People who have been in accidents are often unaware that their brains have been injured; when the head is subject to trauma, such as when it is struck by something or even just violently shaken, brain tissue can be damaged, such as shearing of neurons and axons.
Millions of people suffer a head injury every year. Most of these injuries are minor because the skull provides the brain with protection. But, more than half a million head injuries a year are severe enough to require hospitalization.

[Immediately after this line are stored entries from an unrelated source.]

Lipoic acid metabolism - Kozakia baliensis
KEGG pathway kba00785
Organism: Kozakia baliensis (Prokaryotes > Bacteria > Alphaproteobacteria > Kozakia)
Only part of this genome's gene assignments is listed here.
Class: Metabolism > Metabolism of cofactors and vitamins

Pyruvate oxidation, pyruvate => acetyl-CoA (module M00307, complete in this genome):
Step 1: Pyruvate + Thiamin diphosphate => 2-(alpha-Hydroxyethyl)thiamine diphosphate. Pyruvate + Thiamin diphosphate <=> 2-(alpha-Hydroxyethyl)thiamine diphosphate + CO2 (R00014, EC 1.2.4.1). Catalysed by pyruvate dehydrogenase E1 component subunit alpha: A0U89_06660; pyruvate dehydrogenase E1 component subunit beta: A0U89_06665.
Step 2: 2-(alpha-Hydroxyethyl)thiamine diphosphate + Enzyme N6-(lipoyl)lysine <=> [Dihydrolipoyllysine-residue acetyltransferase] S-acetyldihydrolipoyllysine + Thiamin diphosphate (R03270, EC 1.2.4.1). Catalysed by pyruvate dehydrogenase E1 component subunit alpha: A0U89_06660; pyruvate dehydrogenase E1 component subunit beta: A0U89_06665.
Step 3: [Dihydrolipoyllysine-residue acetyltransferase] S-acetyldihydrolipoyllysine => Acetyl-CoA + Enzyme N6-(dihydrolipoyl)lysine. Acetyl-CoA + Enzyme N6-(dihydrolipoyl)lysine <=> CoA + [Dihydrolipoyllysine-residue acetyltransferase] S-acetyldihydrolipoyllysine (R02569, EC 2.3.1.12). Catalysed by pyruvate dehydrogenase E2 component (dihydrolipoyllysine-residue acetyltransferase): A0U89_04800, A0U89_06670.
  Alternative to steps 1-3: Pyruvate => Acetyl-CoA. Pyruvate + CoA + NAD+ <=> Acetyl-CoA + CO2 + NADH + H+ (R00209, EC 1.2.1.104). Catalysed by pyruvate dehydrogenase E1 component subunit alpha: A0U89_06660; pyruvate dehydrogenase E1 component subunit beta: A0U89_06665; dihydrolipoyl dehydrogenase: A0U89_00210, A0U89_04750, A0U89_06675; pyruvate dehydrogenase E2 component (dihydrolipoyllysine-residue acetyltransferase): A0U89_04800, A0U89_06670.
Step 4: Enzyme N6-(dihydrolipoyl)lysine <=> Enzyme N6-(lipoyl)lysine. Enzyme N6-(dihydrolipoyl)lysine + NAD+ <=> Enzyme N6-(lipoyl)lysine + NADH + H+ (R07618, EC 1.8.1.4). Catalysed by dihydrolipoyl dehydrogenase: A0U89_00210, A0U89_04750, A0U89_06675.

Lipoic acid biosynthesis, plants and bacteria, octanoyl-ACP => dihydrolipoyl-E2/H (module M00881, complete in this genome):
Step 1: Octanoyl-[acp] => [Lipoyl-carrier protein E2]-N6-octanoyl-L-lysine. Octanoyl-[acp] + Lipoyl-carrier protein E2 <=> [Lipoyl-carrier protein E2]-N6-octanoyl-L-lysine + Acyl-carrier protein (R12427, EC 2.3.1.181). Catalysed by lipoyl(octanoyl) transferase: A0U89_07690.
Step 2: [Lipoyl-carrier protein E2]-N6-octanoyl-L-lysine => Enzyme N6-(dihydrolipoyl)lysine. [Lipoyl-carrier protein E2]-N6-octanoyl-L-lysine + [Fe-S] cluster scaffold protein carrying a [4Fe-4S]2+ cluster + 2 S-Adenosyl-L-methionine + 2 Reduced [2Fe-2S] ferredoxin + 8 H+ <=> Enzyme N6-(dihydrolipoyl)lysine + [Fe-S] cluster scaffold protein + 2 Hydrogen sulfide + 4 Fe2+ + 2 L-Methionine + 2 5'-Deoxyadenosine + 2 Oxidized [2Fe-2S] ferredoxin (R12423, EC 2.8.1.8). Catalysed by lipoyl synthase: A0U89_06680.
Step 3: From the substrate of step 1: Octanoyl-[acp] => [Glycine cleavage system H]-N6-octanoyl-L-lysine. Octanoyl-[acp] + Glycine cleavage system H <=> [Glycine cleavage system H]-N6-octanoyl-L-lysine + Acyl-carrier protein (R12428, EC 2.3.1.181). Catalysed by lipoyl(octanoyl) transferase: A0U89_07690.
Step 4: [Glycine cleavage system H]-N6-octanoyl-L-lysine => Dihydrolipoylprotein. [Glycine cleavage system H]-N6-octanoyl-L-lysine + [Fe-S] cluster scaffold protein carrying a [4Fe-4S]2+ cluster + 2 S-Adenosyl-L-methionine + 2 Reduced [2Fe-2S] ferredoxin + 8 H+ <=> Dihydrolipoylprotein + [Fe-S] cluster scaffold protein + 2 Hydrogen sulfide + 4 Fe2+ + 2 L-Methionine + 2 5'-Deoxyadenosine + 2 Oxidized [2Fe-2S] ferredoxin (R12424, EC 2.8.1.8). Catalysed by lipoyl synthase: A0U89_06680.

Glycine cleavage system (module M00621, complete in this genome):
Step 1: Glycine + Lipoylprotein <=> [Protein]-S8-aminomethyldihydrolipoyllysine + CO2 (R03425, EC 1.4.4.2). Catalysed by glycine cleavage system P protein (glycine dehydrogenase): A0U89_12965.
Step 2: [Protein]-S8-aminomethyldihydrolipoyllysine + Tetrahydrofolate <=> Dihydrolipoylprotein + 5,10-Methylenetetrahydrofolate + Ammonia (R04125, EC 2.1.2.10). Catalysed by glycine cleavage system T protein (aminomethyltransferase): gcvT (A0U89_12975).
Step 3: Dihydrolipoylprotein <=> Lipoylprotein. Dihydrolipoylprotein + NAD+ <=> Lipoylprotein + NADH + H+ (R03815, EC 1.8.1.4). Catalysed by dihydrolipoyl dehydrogenase: A0U89_00210, A0U89_04750, A0U89_06675.
Step 4: From the substrate of step 2: Glycine + Tetrahydrofolate => Ammonia + 5,10-Methylenetetrahydrofolate. Glycine + Tetrahydrofolate + NAD+ <=> 5,10-Methylenetetrahydrofolate + Ammonia + CO2 + NADH + H+ (R01221, EC 1.4.1.27). Catalysed by glycine cleavage system P protein (glycine dehydrogenase): A0U89_12965; dihydrolipoyl dehydrogenase: A0U89_00210, A0U89_04750, A0U89_06675; glycine cleavage system T protein (aminomethyltransferase): gcvT; glycine cleavage system H protein: A0U89_12970.

Further reactions:
  2-Oxoglutarate + Thiamin diphosphate => 3-Carboxy-1-hydroxypropyl-ThPP. 2-Oxoglutarate + Thiamin diphosphate <=> 3-Carboxy-1-hydroxypropyl-ThPP + CO2 (R00621, EC 1.2.4.2). Catalysed by 2-oxoglutarate dehydrogenase E1 component: sucA (A0U89_00200), sucA (A0U89_04740).
  3-Carboxy-1-hydroxypropyl-ThPP + Enzyme N6-(lipoyl)lysine <=> [Dihydrolipoyllysine-residue succinyltransferase] S-succinyldihydrolipoyllysine + Thiamin diphosphate (R03316, EC 1.2.4.2). Catalysed by 2-oxoglutarate dehydrogenase E1 component: sucA.
  [Dihydrolipoyllysine-residue succinyltransferase] S-glutaryldihydrolipoyllysine => Enzyme N6-(dihydrolipoyl)lysine + Glutaryl-CoA. Glutaryl-CoA + Enzyme N6-(dihydrolipoyl)lysine <=> CoA + [Dihydrolipoyllysine-residue succinyltransferase] S-glutaryldihydrolipoyllysine (R02571, EC 2.3.1.61). Catalysed by 2-oxoglutarate dehydrogenase E2 component (dihydrolipoamide succinyltransferase): A0U89_00215, A0U89_04745.
  [Dihydrolipoyllysine-residue succinyltransferase] S-succinyldihydrolipoyllysine => Succinyl-CoA + Enzyme N6-(dihydrolipoyl)lysine. Succinyl-CoA + Enzyme N6-(dihydrolipoyl)lysine <=> CoA + [Dihydrolipoyllysine-residue succinyltransferase] S-succinyldihydrolipoyllysine (R02570, EC 2.3.1.61). Catalysed by 2-oxoglutarate dehydrogenase E2 component (dihydrolipoamide succinyltransferase): A0U89_00215, A0U89_04745.

Modules complete in this genome:
  Glycine cleavage system (M00621)
  Pyruvate oxidation, pyruvate => acetyl-CoA (M00307)
  Lipoic acid biosynthesis, plants and bacteria, octanoyl-ACP => dihydrolipoyl-E2/H (M00881)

Head injury is a general term used to describe any trauma to the head, most specifically to the brain itself. A head injury is a trauma that leads to injury of the brain, scalp or skull. Injuries can range from a minor bump on the skull to serious brain injury.
Head injuries are classified as closed or open:
A closed head injury means the person received a hard blow to the head from striking an object, but the object did not break the skull.
An open, or penetrating, head injury means the person was struck with an object that broke the skull and entered the brain. This typically happens when moving at high speed, such as going through the windshield during a car crash.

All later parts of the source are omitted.